2020-11-15 Thread The Wanderer
On 2020-11-15 at 06:06, to...@tuxteam.de wrote:

> On Sun, Nov 15, 2020 at 05:27:49AM -0500, The Wanderer wrote:
> 
>> On 2020-11-15 at 04:38, to...@tuxteam.de wrote:
>> 
>>> On Sun, Nov 15, 2020 at 12:31:22AM +0100, Emanuel Berg wrote:
>>> 
 Hello, is there a tool/command/script anywhere that can
 overwrite with a single color (or make transparent) every pixel
 to the left, above, right, and below a certain other color?
 
 e.g., if one draws a loop of black, tell the program black is
 the border, the result would be only what is within the loop?
> 
> [...]
> 
>> I think you may have misunderstood the request - either that, or I
>> did.
>> 
>> From the description of "flood fill", what it does is replace
>> everything within a certain distance of a specified point with a
>> specified color. That maps to "fill a specified region with a
>> specified color", if the region is radius-based.
> 
> No, no. Unless you mean "distance in colour space". Look again at the
> given ref, [0].
> 
> Flood starts at a pixel, considers every neighbour [1] having the 
> same colour [2] and repeats that process for those selected
> neighbours, until all possibilities are exhausted. Optimising that is
> left as an exercise to the reader, as they say :-)
> 
> It's a "classic" in bitmap and pixmap graphics.

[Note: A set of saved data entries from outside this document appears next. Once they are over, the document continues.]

# protein localization to Golgi membrane (GO:1903292)

Organism: Danio rerio
Source: FishEnrichr library GO Biological Process GeneRIF Predicted zscore
Set type: genes predicted for the term from their co-expression with genes already linked to it

Genes (73):
- abrab (actin binding Rho activating protein b)
- acvr1l (activin A receptor, type 1 like)
- anln (anillin, actin binding protein)
- ap1b1 (adaptor related protein complex 1 subunit beta 1)
- atp1a1a.1 (ATPase Na+/K+ transporting subunit alpha 1a, tandem duplicate 1)
- avpr1ab (arginine vasopressin receptor 1Ab)
- cacna1ab (calcium voltage-gated channel subunit alpha1 Ab)
- casp2 (caspase 2, apoptosis-related cysteine peptidase)
- cc2d2a (coiled-coil and C2 domain containing 2A)
- ccnb1 (cyclin B1)
- ccnb2 (cyclin B2)
- cdh1 (cadherin 1, type 1, E-cadherin (epithelial))
- cdt1 (chromatin licensing and DNA replication factor 1)
- chd8 (chromodomain helicase DNA binding protein 8)
- chn1 (chimerin 1)
- clcn2b (chloride voltage-gated channel 2b)
- csrp1a (cysteine and glycine rich protein 1a)
- ctcf (CCCTC-binding factor (zinc finger protein))
- ctnna1 (catenin alpha 1)
- ctnnb2 (catenin, beta 2)
- ctsba (cathepsin Ba)
- draxina (dorsal inhibitory axon guidance protein a)
- egfra (epidermal growth factor receptor a (erythroblastic leukemia viral (v-erb-b) oncogene homolog, avian))
- enpp1 (ectonucleotide pyrophosphatase/phosphodiesterase 1)
- epb41l5 (erythrocyte membrane protein band 4.1 like 5)
- fgfr1a (fibroblast growth factor receptor 1a)
- foxn3 (forkhead box N3)
- galr2b (galanin receptor 2b)
- gbf1 (golgi brefeldin A resistant guanine nucleotide exchange factor 1)
- gcgrb (glucagon receptor b)
- gon4lb (gon-4 like b)
- il1b (interleukin 1, beta)
- il6st (interleukin 6 cytokine family signal transduce)
- irag2 (inositol 1,4,5-triphosphate receptor associated 2)
- jmjd6 (jumonji domain containing 6, arginine demethylase and lysine hydroxylase)
- kdm6ba (lysine demethylase 6Ba)
- kif1b (kinesin family member 1B)
- kif7 (kinesin family member 7)
- ldb2a (LIM domain binding 2a)
- llgl1 (LLGL scribble cell polarity complex component 1)
- llgl2 (LLGL scribble cell polarity complex component 2)
- lmo7b (LIM domain 7b)
- lnx2b (ligand of numb-protein X 2b)
- mef2d (myocyte enhancer factor 2d)
- micall2a (mical-like 2a)
- mul2 (mitochondrial E3 ubiquitin protein ligase 2)
- myog (myogenin)
- ncapd2 (non-SMC condensin I complex, subunit D2)
- neo1a (neogenin 1a)
- pak4 (p21 protein (Cdc42/Rac)-activated kinase 4)
- pdlim5a (PDZ and LIM domain 5a)
- plcg1 (phospholipase C, gamma 1)
- plxnb2a.1 (plexin b2a, tandem duplicate 1)
- prpf8 (pre-mRNA processing factor 8)
- rab8a (RAB8A, member RAS oncogene family)
- rac3b (Rac family small GTPase 3b)
- racgap1 (Rac GTPase activating protein 1)
- rb1 (retinoblastoma 1)
- robo4 (roundabout, axon guidance receptor, homolog 4 (Drosophila))
- scrib (scribble planar cell polarity protein)
- slc16a3b (solute carrier family 16 member 3b)
- smad7 (SMAD family member 7)
- sox19b (SRY-box transcription factor 19b)
- stk36 (serine/threonine kinase 36 (fused homolog, Drosophila))
- tbx16l (T-box transcription factor 16, like)
- thsd7aa (thrombospondin, type I, domain containing 7Aa)
- tmprss4a (transmembrane serine protease 4a)
- tnpo2a (transportin 2a)
- tp53bp2b (tumor protein p53 binding protein, 2b)
- traf2a (Tnf receptor-associated factor 2a)
- urb2 (URB2 ribosome biogenesis homolog)
- vps39 (VPS39 subunit of HOPS complex)
- zdhhc16a (zDHHC palmitoyltransferase 16a)
- Plaur (plasminogen activator, urokinase receptor): ISO PMID:14595671; ISO from CTD PMID:22261521
- Fasn: ISO from CTD PMID:20373869
- Xbp1: ISO from ClinVar PMID:35101336
- Smad3: ISO from ClinVar PMID:16828225
- Ptprs (protein tyrosine phosphatase receptor type S): ISO from ClinVar PMID:35101336
- Nfkbie: ISO from ClinVar PMID:35101336
- Ocln: ISO from CTD PMID:16982755
- Pik3r1: ISO from ClinVar PMID:17932254
- Dis3: ISO from ClinVar PMID:20531386
- Bard1: ISO from ClinVar PMID:20077502
- Lin28b: ISO from CTD PMID:19483683
- Srf: ISO from CTD PMID:17116645
- Axin1: ISO from ClinVar PMID:35101336

Disease: disease of cellular proliferation
A disease that is characterized by abnormally rapid cell division.
Identifier: DOID:14566
Synonyms: cell process disease; malignancies; malignancy; neoplasia; neoplasias; neoplasm
Parent terms: is a disease
Child terms with annotated genes: pre-malignant neoplasm (311); benign neoplasm (12099); X-linked immunodeficiency with magnesium defect, Epstein-Barr virus infection, and neoplasia (1); cancer (15576); Radiation-Induced Neoplasms (2); Multiple Primary Neoplasms (32); Tumor Predisposition Syndrome (7); Neoplasms by Histologic Type (15147); Experimental Neoplasms (532); Cutaneous Telangiectasia and Cancer Syndrome, Familial (1); Neoplasms by Site (15628); Neoplasms, Second Primary (7); Hereditary Neoplastic Syndromes (610); Neoplastic Pregnancy Complications (18); Paraneoplastic Syndromes (28); Cysts (325); Neoplasms, Hormone-Dependent (3); Neoplastic Processes (755)
Organism: Homo sapiens
Source: Probes & Drugs

Targets (12):
- ALDH1A1 (aldehyde dehydrogenase 1 family member A1): biochemical pActivity 5.1
- CYP1A2 (cytochrome P450 family 1 subfamily A member 2): biochemical pActivity 5.3
- CYP2C19 (cytochrome P450 family 2 subfamily C member 19): biochemical pActivity 5.65
- CYP2C9 (cytochrome P450 family 2 subfamily C member 9): biochemical pActivity 4.9
- CYP2D6 (cytochrome P450 family 2 subfamily D member 6 (gene/pseudogene)): biochemical pActivity 4.85
- CYP3A4 (cytochrome P450 family 3 subfamily A member 4): biochemical pActivity 5.6
- FTL (ferritin light chain): biochemical pActivity 4.9
- GAA (alpha glucosidase): biochemical pActivity 4.82
- KDM4E (lysine demethylase 4E): biochemical pActivity 5.45
- KMT2A (lysine methyltransferase 2A): biochemical pActivity 4.85
- MAPT (microtubule associated protein tau): biochemical pActivity 4.85
- MEN1 (menin 1): biochemical pActivity 4.85

Compound: PD226065
Organism: Saccharomyces cerevisiae S288C
Source: Saccharomyces Genome Database phenotype annotations

Genes whose perturbation gives this phenotype (1):
- HSL7 (protein arginine N-methyltransferase): null, classical genetics, elevated temperature (37°C) PMID:10407278

Phenotype: resistance to chemicals: normal (verapamil)
Parent terms: is a resistance to chemicals: normal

Ah, right, I'd missed the "color that matches" part of the phrase. That
does significantly change the meaning of the definition at that given
link, to something which matches much better with what I'd have expected
the term to mean in the first place.

In that case this seems like an even less suitable match for the request
as I parse it.

>> What I understand the request to be is for a way to replace
>> everything *outside of* a specified region with a specified color,
>> where the region is *not* necessarily radius-based but may
>> potentially be freeform.
> 
> Yes, but then, one person's "inside" is the other person's
> "outside". You just have to choose judiciously your start point (aka
> "seed"). And, of course, make sure the region thusly defined is
> connected.

I either am badly confused, or don't understand how this relates to the
request at all.

If I'm reading the original request correctly (which I'll admit is by no
means guaranteed), the "single color" used to draw the "loop" - i.e.,
in the example, black - is incidental to the goal; it just defines the
boundary of the region which is to be left unchanged. It may or not even
be important to retain the colored perimeter line in the result; I'd
intuitively expect not, but there could be reasons to do so.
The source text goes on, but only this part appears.